*** Records shown

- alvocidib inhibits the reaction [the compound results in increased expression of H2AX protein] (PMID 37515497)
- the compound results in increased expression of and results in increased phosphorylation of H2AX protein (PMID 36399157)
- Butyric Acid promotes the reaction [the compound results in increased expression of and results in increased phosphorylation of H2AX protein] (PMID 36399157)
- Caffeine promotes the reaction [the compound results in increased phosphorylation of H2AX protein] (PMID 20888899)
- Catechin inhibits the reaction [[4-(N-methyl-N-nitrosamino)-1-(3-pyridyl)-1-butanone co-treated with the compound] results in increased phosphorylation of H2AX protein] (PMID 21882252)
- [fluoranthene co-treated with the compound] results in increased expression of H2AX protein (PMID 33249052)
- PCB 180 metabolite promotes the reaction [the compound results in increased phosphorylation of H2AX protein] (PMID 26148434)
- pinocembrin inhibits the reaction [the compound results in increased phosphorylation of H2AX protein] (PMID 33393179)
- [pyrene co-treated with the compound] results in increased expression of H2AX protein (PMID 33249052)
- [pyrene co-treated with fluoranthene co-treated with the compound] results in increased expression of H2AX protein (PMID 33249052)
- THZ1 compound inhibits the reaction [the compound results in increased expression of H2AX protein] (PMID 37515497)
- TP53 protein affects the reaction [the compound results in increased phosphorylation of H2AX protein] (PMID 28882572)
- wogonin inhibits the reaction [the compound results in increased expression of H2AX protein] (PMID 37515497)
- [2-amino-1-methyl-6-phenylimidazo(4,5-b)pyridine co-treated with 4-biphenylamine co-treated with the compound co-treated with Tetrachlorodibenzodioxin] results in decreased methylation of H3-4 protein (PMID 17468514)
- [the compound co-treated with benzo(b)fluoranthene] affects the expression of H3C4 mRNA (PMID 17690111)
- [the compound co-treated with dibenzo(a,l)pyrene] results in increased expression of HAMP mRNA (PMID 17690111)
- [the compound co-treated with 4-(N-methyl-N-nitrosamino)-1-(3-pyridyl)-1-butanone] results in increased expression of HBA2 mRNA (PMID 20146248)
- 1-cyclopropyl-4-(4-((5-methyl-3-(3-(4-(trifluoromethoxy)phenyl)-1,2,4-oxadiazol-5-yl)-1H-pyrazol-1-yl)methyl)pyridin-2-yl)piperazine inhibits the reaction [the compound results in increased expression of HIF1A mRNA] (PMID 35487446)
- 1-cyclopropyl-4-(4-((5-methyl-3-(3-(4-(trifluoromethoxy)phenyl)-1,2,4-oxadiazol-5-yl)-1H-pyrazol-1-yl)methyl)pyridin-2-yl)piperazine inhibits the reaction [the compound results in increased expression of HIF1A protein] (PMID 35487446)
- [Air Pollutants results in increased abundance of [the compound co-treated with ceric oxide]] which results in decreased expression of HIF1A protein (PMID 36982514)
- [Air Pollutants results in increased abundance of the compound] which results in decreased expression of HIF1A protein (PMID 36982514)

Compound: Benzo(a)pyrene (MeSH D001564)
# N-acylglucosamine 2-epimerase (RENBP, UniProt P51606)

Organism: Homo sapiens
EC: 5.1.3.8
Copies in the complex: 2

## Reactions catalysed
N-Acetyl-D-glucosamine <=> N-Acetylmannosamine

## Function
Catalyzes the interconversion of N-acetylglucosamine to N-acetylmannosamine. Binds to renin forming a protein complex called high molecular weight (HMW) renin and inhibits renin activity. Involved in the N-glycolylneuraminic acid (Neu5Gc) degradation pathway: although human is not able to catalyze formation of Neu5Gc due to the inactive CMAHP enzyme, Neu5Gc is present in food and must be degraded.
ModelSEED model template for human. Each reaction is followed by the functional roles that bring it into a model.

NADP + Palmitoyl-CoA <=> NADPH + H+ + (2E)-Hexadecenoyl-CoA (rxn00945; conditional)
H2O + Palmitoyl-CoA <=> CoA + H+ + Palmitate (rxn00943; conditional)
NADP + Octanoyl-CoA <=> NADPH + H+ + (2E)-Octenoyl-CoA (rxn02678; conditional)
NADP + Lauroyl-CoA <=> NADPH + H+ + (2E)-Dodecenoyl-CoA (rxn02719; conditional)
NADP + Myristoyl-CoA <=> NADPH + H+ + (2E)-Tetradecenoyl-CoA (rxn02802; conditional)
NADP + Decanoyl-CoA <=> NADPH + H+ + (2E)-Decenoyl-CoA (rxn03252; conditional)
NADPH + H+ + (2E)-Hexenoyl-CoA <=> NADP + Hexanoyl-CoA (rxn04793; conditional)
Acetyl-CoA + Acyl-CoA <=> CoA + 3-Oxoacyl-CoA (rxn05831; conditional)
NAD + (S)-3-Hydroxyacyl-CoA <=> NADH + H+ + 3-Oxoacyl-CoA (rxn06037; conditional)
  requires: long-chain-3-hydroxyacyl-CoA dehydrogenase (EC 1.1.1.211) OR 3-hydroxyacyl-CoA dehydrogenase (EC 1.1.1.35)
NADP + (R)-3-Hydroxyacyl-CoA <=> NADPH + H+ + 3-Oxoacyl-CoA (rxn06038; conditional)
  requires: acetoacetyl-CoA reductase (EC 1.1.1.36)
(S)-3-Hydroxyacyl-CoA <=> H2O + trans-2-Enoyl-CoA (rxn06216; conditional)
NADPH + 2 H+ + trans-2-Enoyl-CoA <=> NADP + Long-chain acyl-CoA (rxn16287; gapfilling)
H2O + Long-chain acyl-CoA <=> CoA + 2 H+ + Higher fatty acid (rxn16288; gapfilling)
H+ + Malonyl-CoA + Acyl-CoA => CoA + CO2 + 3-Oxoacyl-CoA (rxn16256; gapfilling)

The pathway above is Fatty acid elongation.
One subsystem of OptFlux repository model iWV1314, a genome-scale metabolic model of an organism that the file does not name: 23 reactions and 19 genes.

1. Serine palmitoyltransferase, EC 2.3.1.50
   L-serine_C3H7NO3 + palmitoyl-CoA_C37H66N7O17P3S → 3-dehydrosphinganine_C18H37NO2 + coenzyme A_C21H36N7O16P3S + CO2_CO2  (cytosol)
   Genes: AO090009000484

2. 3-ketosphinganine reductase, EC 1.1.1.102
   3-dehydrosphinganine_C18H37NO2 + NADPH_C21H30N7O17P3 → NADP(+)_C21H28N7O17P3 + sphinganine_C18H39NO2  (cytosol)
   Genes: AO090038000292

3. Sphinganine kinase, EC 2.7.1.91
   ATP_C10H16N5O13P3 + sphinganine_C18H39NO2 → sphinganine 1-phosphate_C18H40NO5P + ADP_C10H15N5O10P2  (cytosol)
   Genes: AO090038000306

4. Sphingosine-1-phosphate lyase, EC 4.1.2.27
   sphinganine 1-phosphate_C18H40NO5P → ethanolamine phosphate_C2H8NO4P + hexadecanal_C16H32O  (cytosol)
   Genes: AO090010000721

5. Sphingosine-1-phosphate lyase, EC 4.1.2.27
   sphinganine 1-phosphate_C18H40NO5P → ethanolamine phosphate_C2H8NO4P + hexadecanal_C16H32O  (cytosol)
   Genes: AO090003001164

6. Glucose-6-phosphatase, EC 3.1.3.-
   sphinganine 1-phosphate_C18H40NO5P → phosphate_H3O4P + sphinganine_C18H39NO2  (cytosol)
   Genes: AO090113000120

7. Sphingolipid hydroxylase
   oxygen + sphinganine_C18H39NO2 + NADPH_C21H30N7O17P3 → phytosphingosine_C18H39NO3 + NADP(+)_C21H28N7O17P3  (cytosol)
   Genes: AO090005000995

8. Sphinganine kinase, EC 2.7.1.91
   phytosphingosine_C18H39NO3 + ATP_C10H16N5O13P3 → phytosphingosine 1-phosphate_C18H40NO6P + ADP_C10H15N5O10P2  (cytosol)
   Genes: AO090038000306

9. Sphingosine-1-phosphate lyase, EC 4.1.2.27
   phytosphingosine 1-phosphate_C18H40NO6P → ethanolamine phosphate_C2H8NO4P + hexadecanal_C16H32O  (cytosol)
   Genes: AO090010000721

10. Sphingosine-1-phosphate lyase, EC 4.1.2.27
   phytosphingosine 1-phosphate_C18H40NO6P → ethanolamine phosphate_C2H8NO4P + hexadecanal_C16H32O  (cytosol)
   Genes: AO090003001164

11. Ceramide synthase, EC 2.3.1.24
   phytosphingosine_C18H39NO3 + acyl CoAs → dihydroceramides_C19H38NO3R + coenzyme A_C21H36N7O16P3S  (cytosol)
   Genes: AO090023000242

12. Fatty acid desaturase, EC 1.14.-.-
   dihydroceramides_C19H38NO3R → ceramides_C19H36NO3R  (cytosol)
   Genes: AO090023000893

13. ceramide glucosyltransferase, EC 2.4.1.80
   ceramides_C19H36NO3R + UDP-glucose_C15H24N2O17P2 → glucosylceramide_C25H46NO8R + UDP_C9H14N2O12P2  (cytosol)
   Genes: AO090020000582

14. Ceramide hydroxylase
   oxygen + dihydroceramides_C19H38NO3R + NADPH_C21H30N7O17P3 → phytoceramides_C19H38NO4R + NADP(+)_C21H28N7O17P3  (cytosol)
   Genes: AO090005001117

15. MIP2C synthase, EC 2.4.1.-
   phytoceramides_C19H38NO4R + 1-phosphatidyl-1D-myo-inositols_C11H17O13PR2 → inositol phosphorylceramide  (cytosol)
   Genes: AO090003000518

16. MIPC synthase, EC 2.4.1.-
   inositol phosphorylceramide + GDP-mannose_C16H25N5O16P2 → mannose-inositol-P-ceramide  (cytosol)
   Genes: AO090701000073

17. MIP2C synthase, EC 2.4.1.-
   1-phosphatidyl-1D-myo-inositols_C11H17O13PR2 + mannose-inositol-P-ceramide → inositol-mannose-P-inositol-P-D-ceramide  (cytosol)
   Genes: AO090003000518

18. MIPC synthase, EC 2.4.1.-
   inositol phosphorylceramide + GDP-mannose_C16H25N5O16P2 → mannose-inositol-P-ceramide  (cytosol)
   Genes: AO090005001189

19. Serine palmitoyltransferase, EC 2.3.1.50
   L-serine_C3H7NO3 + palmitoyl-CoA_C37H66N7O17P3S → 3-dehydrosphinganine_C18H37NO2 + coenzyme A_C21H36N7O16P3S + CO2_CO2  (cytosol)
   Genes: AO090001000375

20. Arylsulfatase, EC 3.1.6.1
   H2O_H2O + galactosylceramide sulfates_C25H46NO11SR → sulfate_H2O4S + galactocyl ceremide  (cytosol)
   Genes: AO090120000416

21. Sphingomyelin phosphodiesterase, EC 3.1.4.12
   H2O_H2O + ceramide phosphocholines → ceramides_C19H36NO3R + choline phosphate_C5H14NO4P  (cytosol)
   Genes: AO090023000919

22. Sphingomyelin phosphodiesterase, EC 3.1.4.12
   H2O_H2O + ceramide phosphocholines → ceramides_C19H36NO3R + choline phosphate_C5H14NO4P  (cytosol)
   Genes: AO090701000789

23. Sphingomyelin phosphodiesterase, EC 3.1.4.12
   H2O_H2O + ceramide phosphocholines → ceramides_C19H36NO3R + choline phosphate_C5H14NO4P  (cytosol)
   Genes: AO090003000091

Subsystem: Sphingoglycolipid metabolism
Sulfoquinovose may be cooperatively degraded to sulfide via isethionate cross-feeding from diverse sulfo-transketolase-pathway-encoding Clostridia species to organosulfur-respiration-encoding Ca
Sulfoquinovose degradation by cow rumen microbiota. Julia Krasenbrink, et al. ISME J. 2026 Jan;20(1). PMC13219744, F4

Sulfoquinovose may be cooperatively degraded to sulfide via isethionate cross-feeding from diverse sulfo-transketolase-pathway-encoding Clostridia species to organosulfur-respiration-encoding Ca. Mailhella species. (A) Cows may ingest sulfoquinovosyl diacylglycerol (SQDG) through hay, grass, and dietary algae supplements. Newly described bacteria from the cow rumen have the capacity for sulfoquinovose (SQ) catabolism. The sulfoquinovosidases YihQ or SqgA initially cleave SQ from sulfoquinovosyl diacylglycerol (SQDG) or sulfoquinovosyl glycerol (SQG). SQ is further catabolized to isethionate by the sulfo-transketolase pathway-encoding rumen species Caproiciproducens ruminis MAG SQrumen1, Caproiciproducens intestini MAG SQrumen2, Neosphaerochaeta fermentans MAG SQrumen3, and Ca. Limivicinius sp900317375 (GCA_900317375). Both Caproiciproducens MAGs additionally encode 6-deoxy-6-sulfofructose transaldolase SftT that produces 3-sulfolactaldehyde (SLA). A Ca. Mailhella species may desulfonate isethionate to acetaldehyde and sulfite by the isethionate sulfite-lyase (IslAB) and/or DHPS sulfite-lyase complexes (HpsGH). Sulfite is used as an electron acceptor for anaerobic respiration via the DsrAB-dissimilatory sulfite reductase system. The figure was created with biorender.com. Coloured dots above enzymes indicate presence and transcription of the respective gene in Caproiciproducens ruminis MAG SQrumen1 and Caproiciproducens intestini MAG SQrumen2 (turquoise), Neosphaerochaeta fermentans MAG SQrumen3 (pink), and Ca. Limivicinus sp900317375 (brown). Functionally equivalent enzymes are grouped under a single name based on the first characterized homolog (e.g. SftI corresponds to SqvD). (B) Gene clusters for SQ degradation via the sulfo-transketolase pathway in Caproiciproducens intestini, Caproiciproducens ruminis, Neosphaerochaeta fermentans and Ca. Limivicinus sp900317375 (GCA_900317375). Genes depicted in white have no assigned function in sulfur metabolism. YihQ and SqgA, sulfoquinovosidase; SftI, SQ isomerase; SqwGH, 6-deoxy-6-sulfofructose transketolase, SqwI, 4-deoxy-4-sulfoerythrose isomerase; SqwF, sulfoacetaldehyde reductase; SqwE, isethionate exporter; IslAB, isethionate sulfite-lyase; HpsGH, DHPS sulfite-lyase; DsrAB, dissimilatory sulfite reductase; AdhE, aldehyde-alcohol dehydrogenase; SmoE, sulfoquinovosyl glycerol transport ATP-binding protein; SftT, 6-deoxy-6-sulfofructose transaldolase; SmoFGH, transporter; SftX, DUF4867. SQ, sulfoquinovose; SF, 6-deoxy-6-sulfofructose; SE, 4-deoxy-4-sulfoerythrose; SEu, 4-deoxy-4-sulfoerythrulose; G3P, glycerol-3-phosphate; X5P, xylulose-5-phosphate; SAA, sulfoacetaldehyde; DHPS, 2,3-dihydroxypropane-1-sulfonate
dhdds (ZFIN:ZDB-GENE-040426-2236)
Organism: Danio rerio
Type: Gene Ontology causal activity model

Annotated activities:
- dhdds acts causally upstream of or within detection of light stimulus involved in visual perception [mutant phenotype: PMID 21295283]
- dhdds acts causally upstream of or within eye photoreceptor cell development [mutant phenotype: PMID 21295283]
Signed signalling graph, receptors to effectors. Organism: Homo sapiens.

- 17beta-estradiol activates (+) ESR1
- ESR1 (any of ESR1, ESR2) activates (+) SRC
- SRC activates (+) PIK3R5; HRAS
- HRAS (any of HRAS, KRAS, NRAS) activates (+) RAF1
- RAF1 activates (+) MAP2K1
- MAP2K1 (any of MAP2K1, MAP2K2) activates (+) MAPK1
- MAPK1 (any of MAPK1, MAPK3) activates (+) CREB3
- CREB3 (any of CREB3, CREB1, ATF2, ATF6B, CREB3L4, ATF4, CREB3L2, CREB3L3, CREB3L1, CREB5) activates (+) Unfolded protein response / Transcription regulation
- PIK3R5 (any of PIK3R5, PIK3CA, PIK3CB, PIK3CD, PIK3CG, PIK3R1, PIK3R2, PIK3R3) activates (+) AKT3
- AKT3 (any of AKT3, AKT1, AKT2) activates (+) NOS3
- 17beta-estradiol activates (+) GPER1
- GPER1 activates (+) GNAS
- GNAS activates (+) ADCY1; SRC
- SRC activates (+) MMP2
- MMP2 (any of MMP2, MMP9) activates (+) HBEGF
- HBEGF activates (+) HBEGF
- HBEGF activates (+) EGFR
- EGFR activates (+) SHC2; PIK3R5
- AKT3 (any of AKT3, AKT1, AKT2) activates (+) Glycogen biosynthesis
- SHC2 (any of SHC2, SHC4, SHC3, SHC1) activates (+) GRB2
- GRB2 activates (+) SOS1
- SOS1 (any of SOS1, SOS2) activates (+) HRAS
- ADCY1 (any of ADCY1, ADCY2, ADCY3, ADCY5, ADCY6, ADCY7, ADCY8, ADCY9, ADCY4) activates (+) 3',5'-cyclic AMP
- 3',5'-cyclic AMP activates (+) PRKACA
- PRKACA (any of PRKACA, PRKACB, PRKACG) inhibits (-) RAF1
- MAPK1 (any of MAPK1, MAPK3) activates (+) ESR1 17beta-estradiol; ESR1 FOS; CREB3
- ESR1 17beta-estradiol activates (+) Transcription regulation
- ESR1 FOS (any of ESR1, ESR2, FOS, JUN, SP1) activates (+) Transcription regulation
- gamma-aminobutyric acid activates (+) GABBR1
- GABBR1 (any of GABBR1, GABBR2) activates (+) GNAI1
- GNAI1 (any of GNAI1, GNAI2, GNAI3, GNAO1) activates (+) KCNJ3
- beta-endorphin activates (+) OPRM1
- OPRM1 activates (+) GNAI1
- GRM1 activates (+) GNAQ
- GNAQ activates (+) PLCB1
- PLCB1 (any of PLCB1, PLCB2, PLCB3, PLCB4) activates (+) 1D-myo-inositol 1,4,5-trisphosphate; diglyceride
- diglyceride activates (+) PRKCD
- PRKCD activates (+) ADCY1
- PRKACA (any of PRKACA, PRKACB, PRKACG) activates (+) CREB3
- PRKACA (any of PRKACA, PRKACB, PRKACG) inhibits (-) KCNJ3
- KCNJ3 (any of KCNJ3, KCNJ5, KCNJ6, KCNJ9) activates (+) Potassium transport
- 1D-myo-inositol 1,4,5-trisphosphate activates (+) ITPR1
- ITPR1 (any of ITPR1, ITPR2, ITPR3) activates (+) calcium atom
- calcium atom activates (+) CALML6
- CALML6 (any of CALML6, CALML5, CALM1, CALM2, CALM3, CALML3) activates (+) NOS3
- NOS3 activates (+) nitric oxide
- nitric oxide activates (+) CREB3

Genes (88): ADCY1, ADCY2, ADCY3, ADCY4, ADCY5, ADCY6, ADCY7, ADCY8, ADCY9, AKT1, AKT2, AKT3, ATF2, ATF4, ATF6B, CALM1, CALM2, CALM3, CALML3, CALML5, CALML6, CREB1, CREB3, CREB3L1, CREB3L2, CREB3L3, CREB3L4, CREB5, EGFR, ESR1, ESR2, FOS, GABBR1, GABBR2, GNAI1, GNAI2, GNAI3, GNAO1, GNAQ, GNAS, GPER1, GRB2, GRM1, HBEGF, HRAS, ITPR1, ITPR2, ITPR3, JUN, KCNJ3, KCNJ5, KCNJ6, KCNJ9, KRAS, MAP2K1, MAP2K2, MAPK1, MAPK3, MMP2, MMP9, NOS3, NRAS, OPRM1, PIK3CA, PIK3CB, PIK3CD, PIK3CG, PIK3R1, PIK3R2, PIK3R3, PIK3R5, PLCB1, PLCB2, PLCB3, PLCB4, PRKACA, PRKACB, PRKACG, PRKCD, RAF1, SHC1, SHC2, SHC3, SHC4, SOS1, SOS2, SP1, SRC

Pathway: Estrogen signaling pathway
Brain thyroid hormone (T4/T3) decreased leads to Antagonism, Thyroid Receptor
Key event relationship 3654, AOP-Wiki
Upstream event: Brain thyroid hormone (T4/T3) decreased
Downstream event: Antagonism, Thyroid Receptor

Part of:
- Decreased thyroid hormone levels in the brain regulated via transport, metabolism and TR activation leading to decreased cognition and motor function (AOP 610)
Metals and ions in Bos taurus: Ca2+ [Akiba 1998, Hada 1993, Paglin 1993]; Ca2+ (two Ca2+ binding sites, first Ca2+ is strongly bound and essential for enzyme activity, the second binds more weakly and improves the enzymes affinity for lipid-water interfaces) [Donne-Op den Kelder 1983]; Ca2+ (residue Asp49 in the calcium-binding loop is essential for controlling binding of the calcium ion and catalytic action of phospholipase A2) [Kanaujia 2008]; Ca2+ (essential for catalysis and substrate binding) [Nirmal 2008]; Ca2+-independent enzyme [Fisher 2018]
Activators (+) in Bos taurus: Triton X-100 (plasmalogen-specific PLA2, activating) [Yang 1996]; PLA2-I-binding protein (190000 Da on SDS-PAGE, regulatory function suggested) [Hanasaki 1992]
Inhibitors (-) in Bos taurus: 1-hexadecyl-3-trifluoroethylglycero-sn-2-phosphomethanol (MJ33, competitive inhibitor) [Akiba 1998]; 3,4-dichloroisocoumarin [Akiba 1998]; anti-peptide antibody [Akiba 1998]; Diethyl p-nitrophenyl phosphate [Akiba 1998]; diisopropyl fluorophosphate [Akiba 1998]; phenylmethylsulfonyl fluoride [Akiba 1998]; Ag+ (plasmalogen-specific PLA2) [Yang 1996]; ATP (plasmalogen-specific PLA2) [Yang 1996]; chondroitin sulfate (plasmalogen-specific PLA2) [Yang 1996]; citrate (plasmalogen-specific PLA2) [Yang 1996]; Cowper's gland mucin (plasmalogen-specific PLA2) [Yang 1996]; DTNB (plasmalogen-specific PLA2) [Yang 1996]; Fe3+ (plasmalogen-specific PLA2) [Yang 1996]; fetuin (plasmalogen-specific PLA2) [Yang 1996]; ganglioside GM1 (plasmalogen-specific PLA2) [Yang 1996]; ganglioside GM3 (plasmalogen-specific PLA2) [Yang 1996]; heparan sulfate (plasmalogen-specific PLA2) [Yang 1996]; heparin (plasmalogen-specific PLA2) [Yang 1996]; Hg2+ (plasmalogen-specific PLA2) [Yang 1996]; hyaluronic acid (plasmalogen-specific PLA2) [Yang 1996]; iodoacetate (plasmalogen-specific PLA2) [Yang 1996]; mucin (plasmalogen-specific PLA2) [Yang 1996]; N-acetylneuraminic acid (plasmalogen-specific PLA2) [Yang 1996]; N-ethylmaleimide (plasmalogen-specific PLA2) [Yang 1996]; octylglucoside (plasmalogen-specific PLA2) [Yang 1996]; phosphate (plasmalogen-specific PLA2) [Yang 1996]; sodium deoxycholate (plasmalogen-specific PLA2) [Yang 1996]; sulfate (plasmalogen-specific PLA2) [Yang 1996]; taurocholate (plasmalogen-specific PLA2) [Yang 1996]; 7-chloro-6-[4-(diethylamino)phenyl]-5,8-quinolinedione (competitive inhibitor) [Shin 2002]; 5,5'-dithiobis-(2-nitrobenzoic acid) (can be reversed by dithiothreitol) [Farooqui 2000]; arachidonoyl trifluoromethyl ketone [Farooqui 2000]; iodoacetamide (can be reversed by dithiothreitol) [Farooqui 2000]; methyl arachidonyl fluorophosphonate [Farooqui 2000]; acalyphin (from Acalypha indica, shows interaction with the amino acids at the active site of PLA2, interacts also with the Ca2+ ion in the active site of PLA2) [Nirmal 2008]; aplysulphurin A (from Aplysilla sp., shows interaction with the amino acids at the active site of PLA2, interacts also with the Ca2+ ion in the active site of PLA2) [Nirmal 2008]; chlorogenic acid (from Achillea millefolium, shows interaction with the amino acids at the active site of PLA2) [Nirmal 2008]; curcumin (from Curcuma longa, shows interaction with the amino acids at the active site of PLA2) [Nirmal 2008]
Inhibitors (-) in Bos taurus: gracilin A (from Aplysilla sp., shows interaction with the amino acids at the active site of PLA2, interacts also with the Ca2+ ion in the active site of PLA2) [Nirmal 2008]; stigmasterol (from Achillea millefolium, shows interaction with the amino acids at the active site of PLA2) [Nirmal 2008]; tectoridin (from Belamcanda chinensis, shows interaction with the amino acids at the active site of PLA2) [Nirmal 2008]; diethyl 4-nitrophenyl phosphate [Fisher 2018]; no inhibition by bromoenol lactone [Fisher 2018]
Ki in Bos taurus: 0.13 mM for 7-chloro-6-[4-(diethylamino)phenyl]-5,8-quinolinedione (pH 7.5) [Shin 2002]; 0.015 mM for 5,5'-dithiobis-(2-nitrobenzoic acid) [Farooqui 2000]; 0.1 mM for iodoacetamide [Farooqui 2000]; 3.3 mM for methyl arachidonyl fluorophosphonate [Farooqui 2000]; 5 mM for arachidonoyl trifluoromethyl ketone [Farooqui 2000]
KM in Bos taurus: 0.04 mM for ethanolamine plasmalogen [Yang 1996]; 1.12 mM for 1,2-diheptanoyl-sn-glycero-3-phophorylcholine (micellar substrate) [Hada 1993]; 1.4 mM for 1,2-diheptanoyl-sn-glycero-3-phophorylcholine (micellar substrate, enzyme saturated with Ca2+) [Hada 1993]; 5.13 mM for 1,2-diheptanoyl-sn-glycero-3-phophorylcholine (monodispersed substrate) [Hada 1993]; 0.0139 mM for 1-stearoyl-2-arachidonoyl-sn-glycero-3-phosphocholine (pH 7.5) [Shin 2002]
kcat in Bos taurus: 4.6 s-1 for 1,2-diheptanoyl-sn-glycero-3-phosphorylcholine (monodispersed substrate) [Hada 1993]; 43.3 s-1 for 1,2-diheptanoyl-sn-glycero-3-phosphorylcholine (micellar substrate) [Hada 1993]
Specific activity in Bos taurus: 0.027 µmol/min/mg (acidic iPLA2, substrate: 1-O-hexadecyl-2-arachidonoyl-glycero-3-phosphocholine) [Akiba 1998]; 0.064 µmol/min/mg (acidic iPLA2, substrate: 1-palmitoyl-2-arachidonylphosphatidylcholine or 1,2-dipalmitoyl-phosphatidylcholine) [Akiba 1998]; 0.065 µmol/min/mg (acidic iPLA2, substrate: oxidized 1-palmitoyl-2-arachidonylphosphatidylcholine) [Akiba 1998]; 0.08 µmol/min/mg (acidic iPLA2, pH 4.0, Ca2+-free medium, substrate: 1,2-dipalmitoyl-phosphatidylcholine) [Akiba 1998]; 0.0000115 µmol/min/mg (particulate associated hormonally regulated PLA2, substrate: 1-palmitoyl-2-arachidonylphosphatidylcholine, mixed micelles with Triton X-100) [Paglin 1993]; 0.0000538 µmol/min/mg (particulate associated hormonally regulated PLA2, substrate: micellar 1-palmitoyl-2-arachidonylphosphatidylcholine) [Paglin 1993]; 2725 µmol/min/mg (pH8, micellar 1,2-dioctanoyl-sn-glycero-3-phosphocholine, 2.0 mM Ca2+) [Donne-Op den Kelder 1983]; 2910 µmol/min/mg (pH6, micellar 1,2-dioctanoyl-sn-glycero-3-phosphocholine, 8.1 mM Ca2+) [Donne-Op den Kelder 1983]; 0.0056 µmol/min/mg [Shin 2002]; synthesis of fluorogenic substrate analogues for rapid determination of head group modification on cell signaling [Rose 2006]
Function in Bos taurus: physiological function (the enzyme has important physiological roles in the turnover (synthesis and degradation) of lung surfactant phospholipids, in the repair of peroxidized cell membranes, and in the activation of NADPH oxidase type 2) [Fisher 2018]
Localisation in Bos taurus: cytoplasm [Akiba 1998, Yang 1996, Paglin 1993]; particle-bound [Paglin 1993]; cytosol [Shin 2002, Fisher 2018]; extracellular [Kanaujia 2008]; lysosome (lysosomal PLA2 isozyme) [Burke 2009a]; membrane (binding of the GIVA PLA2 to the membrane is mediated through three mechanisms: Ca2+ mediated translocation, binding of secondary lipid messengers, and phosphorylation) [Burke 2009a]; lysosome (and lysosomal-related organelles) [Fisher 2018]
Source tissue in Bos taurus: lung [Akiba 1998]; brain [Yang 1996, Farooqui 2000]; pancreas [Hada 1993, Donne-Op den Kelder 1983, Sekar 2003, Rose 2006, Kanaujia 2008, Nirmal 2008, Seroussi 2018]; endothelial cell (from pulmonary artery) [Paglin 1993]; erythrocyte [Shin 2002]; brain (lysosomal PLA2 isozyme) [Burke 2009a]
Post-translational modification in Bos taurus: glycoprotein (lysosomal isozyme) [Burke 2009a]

******

Each line above from the one with "- calcium atom activates (+) CALML6" up to and including the one with "Metals and ions" must be set down exactly, and no line outside that span may appear.

— Result of this task —
- calcium atom activates (+) CALML6
- CALML6 (any of CALML6, CALML5, CALM1, CALM2, CALM3, CALML3) activates (+) NOS3
- NOS3 activates (+) nitric oxide
- nitric oxide activates (+) CREB3

Genes (88): ADCY1, ADCY2, ADCY3, ADCY4, ADCY5, ADCY6, ADCY7, ADCY8, ADCY9, AKT1, AKT2, AKT3, ATF2, ATF4, ATF6B, CALM1, CALM2, CALM3, CALML3, CALML5, CALML6, CREB1, CREB3, CREB3L1, CREB3L2, CREB3L3, CREB3L4, CREB5, EGFR, ESR1, ESR2, FOS, GABBR1, GABBR2, GNAI1, GNAI2, GNAI3, GNAO1, GNAQ, GNAS, GPER1, GRB2, GRM1, HBEGF, HRAS, ITPR1, ITPR2, ITPR3, JUN, KCNJ3, KCNJ5, KCNJ6, KCNJ9, KRAS, MAP2K1, MAP2K2, MAPK1, MAPK3, MMP2, MMP9, NOS3, NRAS, OPRM1, PIK3CA, PIK3CB, PIK3CD, PIK3CG, PIK3R1, PIK3R2, PIK3R3, PIK3R5, PLCB1, PLCB2, PLCB3, PLCB4, PRKACA, PRKACB, PRKACG, PRKCD, RAF1, SHC1, SHC2, SHC3, SHC4, SOS1, SOS2, SP1, SRC

Pathway: Estrogen signaling pathway
Brain thyroid hormone (T4/T3) decreased leads to Antagonism, Thyroid Receptor
Key event relationship 3654, AOP-Wiki
Upstream event: Brain thyroid hormone (T4/T3) decreased
Downstream event: Antagonism, Thyroid Receptor

Part of:
- Decreased thyroid hormone levels in the brain regulated via transport, metabolism and TR activation leading to decreased cognition and motor function (AOP 610)
Metals and ions in Bos taurus: Ca2+ [Akiba 1998, Hada 1993, Paglin 1993]; Ca2+ (two Ca2+ binding sites, first Ca2+ is strongly bound and essential for enzyme activity, the second binds more weakly and improves the enzymes affinity for lipid-water interfaces) [Donne-Op den Kelder 1983]; Ca2+ (residue Asp49 in the calcium-binding loop is essential for controlling binding of the calcium ion and catalytic action of phospholipase A2) [Kanaujia 2008]; Ca2+ (essential for catalysis and substrate binding) [Nirmal 2008]; Ca2+-independent enzyme [Fisher 2018]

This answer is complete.